De aquel encuentro casual en el Parador de Mojácar decidí construir una ficción con elementos semiautobiográficos. Confieso que mi profesora de escritura creativa despachó mi texto con una frase demoledora: «Eso es una anécdota, no un relato». En fin. Os dejo lo que escribí sobre aquel día, a ver qué os parece.
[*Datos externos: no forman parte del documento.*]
# Polyneuropathy

Organism: Homo sapiens
Source: Harmonizome dataset DisGeNET Gene-Disease Associations
Set type: disease
Association: gene-disease associations curated from genetic association studies
Measurement: genetic association by data aggregation from genome-wide association and other genetic association studies

Genes (156):
ABCD1, ABHD12, ACE, ADH1B, AGT, AIFM1, ALAD, ALB, ALDH2, AMPH, APOA1, ARL6IP1, ARSA, ATP13A2, ATXN3, B2M, B3GAT1, BAG3, BIVM-ERCC5, BSCL2, CAT, CD55, CD59, CD68, CLU,
COMT, COQ7, CRBN, CRYAB, CWC22, CYP7B1, DARS2, DCLRE1B, DEGS1, DGUOK, DHH, DMXL2, DNAJA3, DPYSL5, DRP2, EDNRB, EMP1, EPO, ERCC5, ERCC6, ERCC8, FANCC, FAP, FCGR2A, FCGR3A,
FGD4, FUCA1, GCLC, GDAP1, GJB1, GNB3, GPX1, GRM1, GSN, GSTP1, HADHB, HLA-DQA1, HLA-DQB1, HLA-DRB1, HSPB2, HTR2C, HYCC1, IGHMBP2, IL1B, IL6, JPH1, KARS1, KIF1B, KRT20, LDB3,
LMNA, MAD2L1BP, MAG, MAPK3, MFN2, MME, MMP14, MMP2, MPV17, MPZ, MS4A1, MT-ATP6, MT-CO3, MT-CYB, MT-ND1, MT-ND2, MT-ND4, MT-ND4L, MT-ND5, MT-ND6, MTRFR, MYD88, MYOT, NAA50, NAGS,
NCAM1, NEO1, NF2, NGLY1, NMNAT2, NRSN1, NTNG2, OPA1, PARK7, PDK3, PDXK, PDYN, PEX11B, PEX12, PEX7, PHEX, PIK3R5, PMM2, PMP22, PNKP, PNP, PNPLA6, POLG, POMC, POSTN,
PRNP, PRPS1, PSAP, PTPN13, REEP1, RPIA, S100B, SACS, SBF1, SCARB2, SCO2, SCP2, SEPTIN9, SERPINA7, SETX, SH3TC2, SLC12A6, SLC25A19, SLC5A5, SMN1, SNAP29, SOD1, SOX1, SPG11, SPP1,
SURF1, TBC1D24, TKT, TRIM21, TTR, VEGFA

Link: https://www.disgenet.org/browser/0/1/0/C0152025
MTMR7, OFD1, CASP7, XRN1, DNAJC2, NGFR, PSMD10, ERF, CDK1, PRMT1, PKHD1L1, TRIB3, NEK6, PPFIA3, MINK1, ARAP1, LGALS4, NNMT, STK24, CYFIP2, PIP5K1B, PHGDH, ARHGAP18, RAB38, AP5M1,
CPLX2, B9D1, NFKBIA, MVB12A, EXOC6, GMPS, KNTC1, MAPK10, KLC2, LIPE, AP1G1, TUBGCP4, BLOC1S4, GGCT, WDFY1, CGAS, MTHFD1L, ACTR2, YARS1, URM1, DPH5, PSMA8, MT2A, RHOU, PTPN1,
GSTA1, SAV1, CAMK2B, PPP5C, RIPK3, CCT8, NIBAN2, ITPA, RPL28, UBASH3A, CAPN2, TYK2, PSMB11, SPATA33, ARF1, GCLM, UBA52, CARHSP1, NOS1AP, LCMT1, PTPN6, ARPC2, REL, MTMR3, EIF5A,
CEP290, PRKDC, GRB10, FOXO3, CC2D2A, CNOT6L, SRGAP1, OTOG, AFMID, TOPAZ1, AASDHPPT, ULK3, STRADB, PHAX, CRCP, TTBK2, CRABP2, GAMT, DCTN2, ADSS2, HARS1, ERBB4, SNF8, TUBB4A, HEBP1,
RELA, PGD, MTAP, MAP3K7, ACACA, IRF6, IMPDH2, PDE7B, CYTH1, NLRP1, EXOC7, CABP5, PTGES2, RPS27A, TP63, SPTBN4, SAG, DOHH, ARAP3, GSTA3, YWHAZ, MYO6, BIRC3, CDC6, KCNIP3,
PSMA6, LYN, DNAJC6, BTK, IRF3, CTNND1, STAM, UGDH, CISH, RPL38, BID, SIRT5, TPRKB, AHCY, XAF1, RPL21, FDPS, GRB2, DHX9, CEP131, EXOSC4, TUBB4B, LCP1, TPM1, LHPP,
SOCS3, FNTA, PLA2G4F, PSME4, PRKG2, ACOT6, BIRC5, EXOC5, HPGDS, PSMD4, MTMR2, CENPH, PIP5K1A, GALT, PRMT5, HK3, IRS2, NXN, ARHGAP29, DVL2, ACTC1, HABP4, ATG3, TPMT, RHOF,
DCPS, AIF1, TUBA1A, STX1B, NPAS2, FOXO1, RAP1A, ACTA1, USP18, SERPINE2, PCYT1A, RNASEL, CPNE3, AFTPH, PRMT2, RAB1A, MAP1B, PRKACG, RBP4, GEMIN5, PRMT7, SRM, PLEKHG5, GSTM3, SARM1,
CDK14, MTHFD1, KLC1, OPHN1, TBC1D1, CHAF1B, ALDH3B1, MOB1A, ATXN10, NSF, SCOC, RRM2, PRDX4, RPSA, HSPA4L, CEP250, SULT1C4, BLVRB, SMURF1, DCP1B, ANKRD33, ZFP36L1, PTK2B, GABRB2, PSMC2,
ALS2, PCCB, EGLN2, RELB, SRGAP3, RPL31, LSM4, UROC1, CSNK1A1, CRKL, PHACTR1, TANK, SQSTM1, PAXBP1, GRAP, NSFL1C, SULT2A1, DIAPH2, POLR3C, GRAP2, RIGI, MYH9, ARHGAP32, XIAP, PDS5A,
KCTD5, PRKAA1, MAD2L1, AZIN2, NME1, AXIN1, CMBL, STAT1, GC, MAP2K5, OSBPL7, NPHP3, ASS1, ZWINT, PSME3, KLHL3, APOA1, RCC2, PLCB1, CTNNA1, ARHGEF6, SNCA, AP1S3, JOSD2, CHMP5,
ATP6V1C1, PACSIN1, PSMD9, RPGRIP1L, SRP54, PRKG1, HIF1A, PKM, CDA, WIPF1, EXOSC5, CHAT, DCP1A, PSMC6, EEF1G, TYMP, FBXL21P, GSTZ1, PRDX1, MYBPC3, DVL1, GABARAPL2, LIN28A, ARHGEF1, GALK1,
PLEC, ARHGEF9, PYDC1, SPDL1, STAT6, STAR, GABARAPL1, SACK1G, UCK2, PRDX6, EEA1, EZR, RIOX2, WWC2, TRIM8, NBEA, ALDOC, PAN2, BBS1, PRMT6, PRSS55, SMG1, CASC3, AKAP13, GSPT2,
GYG1, POLR2H, SGK1, FAH, CHP1, BBS5, EGLN3, TUB, AGTPBP1, YWHAE, TNNI3, PSIP1, RRM1, GLI2, PDE4C, MATK, CABP4, IRS1, PDE9A, GGPS1, LAMTOR5, MAPKAP1, SHC1, PCP4, PGLS,
SREBF2, PARD6A, NFATC1, ARHGDIB, PI4KB, PACRG, MKKS, ACTN2, SHQ1, DARS1, APC, GLI1, IRF9, CLINT1, HSP90AB1, CEP78, RPL39, DCT, DTX4, MOCOS, STUB1, SYN1, TP53RK, SULT1C2, PPIA,
TRIM32, SHARPIN, OTOF, TRIM68, RASSF10, NUP85, XPO1, PACS1, ST13, EIF4E, NANS, RIMS1, ITCH, ALDH9A1, UBA2, ZFYVE28, DSG3, TRIO, ZNRF1, BORA, BIRC2, GRK2, BBS4, AGO4, GUK1,
QDPR, PPAT, MYL12A, UBE2C, CHMP2B, ARHGEF17, SPRN, UAP1, VPS26A, ARHGEF18, LTA4H, CD28, PGM1, MYL9, USH1G, DNM2, PNPLA2, IGF2BP1, AMPD2, EIF4G2, PRKAB1, ETNK2, TUBGCP5, RPL9, HMGCLL1,
COPZ1, FER, SIRT2, FBLIM1, TJP1, ENO2, MARS2, RNF34, GSK3A, DNAJA3, ARHGEF12, SPTB, NUDT11, ANAPC11, SDCCAG8, SNRPD1, CHKB, BCL2, CALD1, APP, USH1C, PFKM, VAV1, ICA1, POLR3GL,
UROD, PDXP, ERCC6L, CAST, RAP1GAP2, GRK4, DEPDC1B, RHOBTB1, PPARG, ARHGAP10, FGD3, CDKN2D, QARS, EIF3J, DHTKD1, WAPL, ELAC1, HBG2, ITSN1, AP1M2, SMC1A, CEP135, AGBL1, KPNA4, COPB1,
RACK1, TPI1, SMYD2, ALDH1A3, CHUK, NDE1, EIF2S2, CIDEC, CTU1, HSPA4, DICER1, SH2B2, ARHGEF16, DCK, PIK3R2, GSTA2, DSN1, FYB1, FBXO7, NUP214, ADI1, ENOX2, ADK, SHC3, ARCN1,
PTS, TNNT3, RFFL, CBL, NUDT15, CENPK, HBG1, PHKG1, VRK1, CNOT6, SCLT1, BEX3, SULT1A1, TRIM37, DOCK6, RHEB, CENPN, ARG1, INPPL1, INPP1, EGLN1, TPM2, ATP6V1G2, TUBGCP6, TAB1,
PEX19, RNPS1, EIF4H, CAPN10, AKR7A2, RANBP2, NCAPH, MYL6, IFI35, UNC45B, CUL5, ARHGDIG, ALOX5, TNFAIP3, APBB1IP, HSPA14, STX4, CHEK1, RHOD, RPS6KA1, TMEM216, TOM1, CACNB3, RPL10A, EIF4A2,
UFD1, ABR, CEP89, GSTP1, CDC26, ARAP2, ALOX12B, PYGM, TGFBR2, FANCC, REST, CTNNBIP1, MVB12B, EIF3I, SCPEP1, TXLNG, RACGAP1, IRF5, MAP2K1, RPS15A, FBXL3, SERPINB6, ARHGEF10, SHMT1, RIC8B,
IP6K1, CUL2, PDCD11, CNOT8, BAG6, NAPRT, MAP3K14, PDE1A, NEK2, STIL, DHFR, USP34, EPB41L1, STYX, ARHGAP1, LNPEP, EEF1D, HPD, CHN1, PGAM1, MCF2, ATP6V1E2, HDAC5, AMOTL2, DPH7,
ACSS2, ABHD10, OSTM1, CNDP2, EXOSC6, RPS3, ODF2, RAB3B, DOCK11, UBXN2B, EXO5, MYD88, BUB3, ANXA7, IRAK2, DAPP1, FGD1, PHKA2, CASP3, ALDOB, PSMB4, YES1, NEK9, DDIT3, CIDEB,
RPL10, FKBP1A, NOL3, ARHGAP6, RPL37A, STXBP3, NGEF, BNIP2, CASP1, CUX1, TAGAP, AXIN2, RPL5, MAP3K1, SNRPG, STXBP1, AKR1D1, NRDC, RPS4X, SOS2, RPL7, CDK4, CDK5RAP2, AIM2, HERC4,
CRABP1, FRAT1, ESPL1, SH3KBP1, UBB, GBE1, SLBP, CA13, CHAC1, ARHGAP12, VAV3, NEFL, PIP4K2A, CCNE2, KIF11, NSL1, RHOB, CAPRIN1, ROCK1, MFN2, DDX41, SOCS2, BAX, TNNC2, ARHGAP4,
PRKCI, CDO1, PSMB8, PDC, PFKFB1, PHKG2, POLR3B, PSMD6, CAMK2N2, RAD21, NLRP4, RPS6, PSMD7, EVL, THRSP, ZFAT, TACSTD2, PREX1, IKBKB, ASAP1, MTOR, INPP5K, ALOX15, ITFG2, MYL1,
B9D2, TNK1, PFKL, HMBS, S100A16, FPGS, KRAS, DUSP7, SYDE1, PSMB6, CENPM, PSMC5, MAPKAPK3, RHOA, VASP, RGS13, EXOSC8, PPA1, PFKP, TAB3, SOD1, POLR2K, RAB11FIP3, SNUPN, MOAP1,
RANBP10, PSAT1, MIB1, MAP1S, RHOC, PARD3, RGP1, AMPD1, GLMP, DFFB, SKA1, ORC1, AP1S2, TRAF7, BUB1B, PDX1, TP53INP1, ENO1, TSC2, FBP2, POLR3K, IDI1, LATS2, AKAP9, NUDT3,
PAK2, MTRR, SMAD3, PLA2G2F, GSS, OCRL, ATP6V1C2, GAPDH, MICALL2, NFE2L2, HSD17B1, NOSIP, WARS1, MYLK3, DPP9, CAB39, EXOSC7, PFKFB2, TGS1, ADH6, GBA3, IL26, PSMB7, PKLR, GNAI2,
AP1S1, MYC, BAAT, PNPO, PSMB3, ITGB1BP1, PHLPP1, RPL35A, UBA1, PLCD1, DDC, LSG1, NISCH, CCNA1, THRA, IGF2BP3, PSPH, ATG7, BRK1, PDE5A, PMM2, LIMS2, CENPL, SOX2, PAICS,
RPL12, PANK1, SYT6, ADH7, KIF26A, SNRPF, NLK, TRIM31, KPNA3, PPEF1, JAK3, CASP9, GCHFR, GJB6, ATP6V1B2, CAPZA2, CLTA, ISYNA1, ALMS1, FARSB, HPRT1, PIK3R4, PPP2R1A, MOV10, PMAIP1,
CABLES1, ATAT1, FMNL1, RAP1B, IST1, KCNA1, TNRC6C, VPS29, IDO1, GIPC1, UBE2N, TBC1D17, PPM1F, PTEN, ANXA9, SPHK1, AVP, MAP3K12, SULT4A1, NXF1, FTH1, XRCC5, DDHD2, NUDT10, DGUOK,
UCHL1, MCF2L, ARHGEF11, MTHFR, RPL24, ATP6V1A, MYH3, RNF25, AIMP1, EEF1B2, HGS, MTM1, USO1, VCL, CAPNS1, DOK2, ABI2, RNF146, GPD1L, SH3GL2, BEST1, SH2B1, KPNA5, SRP14, KYNU,
NFKBIE, CD151, FASN, ANKRD2, KPNA2, GSTM2, VAMP1, AGBL2, BBS9, ELMO2, SMAD2, PLEKHA5, AHCYL1, RPL13A, GAB2, PNP, NFS1, ACTB, SCLY, MYH6, SPTAN1, COG2, AMOTL1, EIF4EBP1, MTMR14,
GPX1, ABCD2, IMPA2, RPS9, GSTO1, HYAL2, RPS3A, FARP1, PIP5K1C, TNNI2, JUP, CDC25B, PINK1, MMP3, YWHAH, MMADHC, PEX6, ARPC3, MMACHC, PLIN5, STARD8, NADK, PLBD1, CHMP7, EPHB6,
FLNA, FGFR1, PIK3CB, CRYAB, GLS, PLA2G4E, GCKR, NFKB1, NT5C3A, PPM1A, UCK1, G6PD, KIF4A, ARHGAP36, PRTN3, AURKB, ARL6IP1, EIF5, CTBP1, MIS12, CCNB2, THTPA, PRKCH, PDE7A, AIFM2,
DUSP6, SPTBN2, SRP9, ULK2, METAP1, HMGCS1, CASK, IKBKE, CSNK1D, VTA1, SERPINB8, SMAD5, AP2A1, LSM2, ASMT, PMM1, FABP1, PPM1B, TRIM38, AMPD3, SNX27, CENPU, GFPT2, KPNA7, PSMD11,
MKNK1, PIK3C2G, ARHGEF25, LARS2, RPL14, C1QBP, GDI2, NUP107, CAPZA1, TPM4, ANO7, TTN, AIMP2, COX19, TOLLIP, HSP90AA1, CARD11, ROCK2, PYCARD, TOP2B, AMBRA1, BCL2L11, TARS1, ABCA12, DVL3,
CPLX3, ABL2, RPL11, CARMIL1, MAP2K2, DLC1, STAC, MKS1, LPIN1, RAC2, CNOT7, AKR1C4, CHMP1B, MIEN1, MYO7A, HAUS2, CEP63, EIF4G1, ACMSD, NCKIPSD, NRP1, HSPD1, GSR, TSC22D3, BLMH,
IFIT2, PHKB, NTRK2, RPL15, FAHD1, TRAF2, NFU1, EIF5A2, DYNC1H1, PDE3B, CCT5, PSMA7, NCDN, HOMER3, PSMA3, ADA, CDKN2A, FYN, GTPBP1, FNDC3A, HIF3A, CA1, RPL34, MAPK3, RAP2A,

Steven Spielberg, Harrison Ford y Sean Connery, en el desierto de Tavernas (Almería).

En busca de Indiana Jones

Acababa de llegar a la Redacción, cuando mi jefe me comentó que Steven Spielberg estaba en Almería rodando algunas de las escenas de la tercera entrega de las aventuras de Indiana Jones, que aún no tenía título definitivo.
– Te vas para Almería. Me acaban de decir que Spielberg ya está filmando en el desierto de Tabernas y parece que ni La Vanguardia ni El País lo saben todavía.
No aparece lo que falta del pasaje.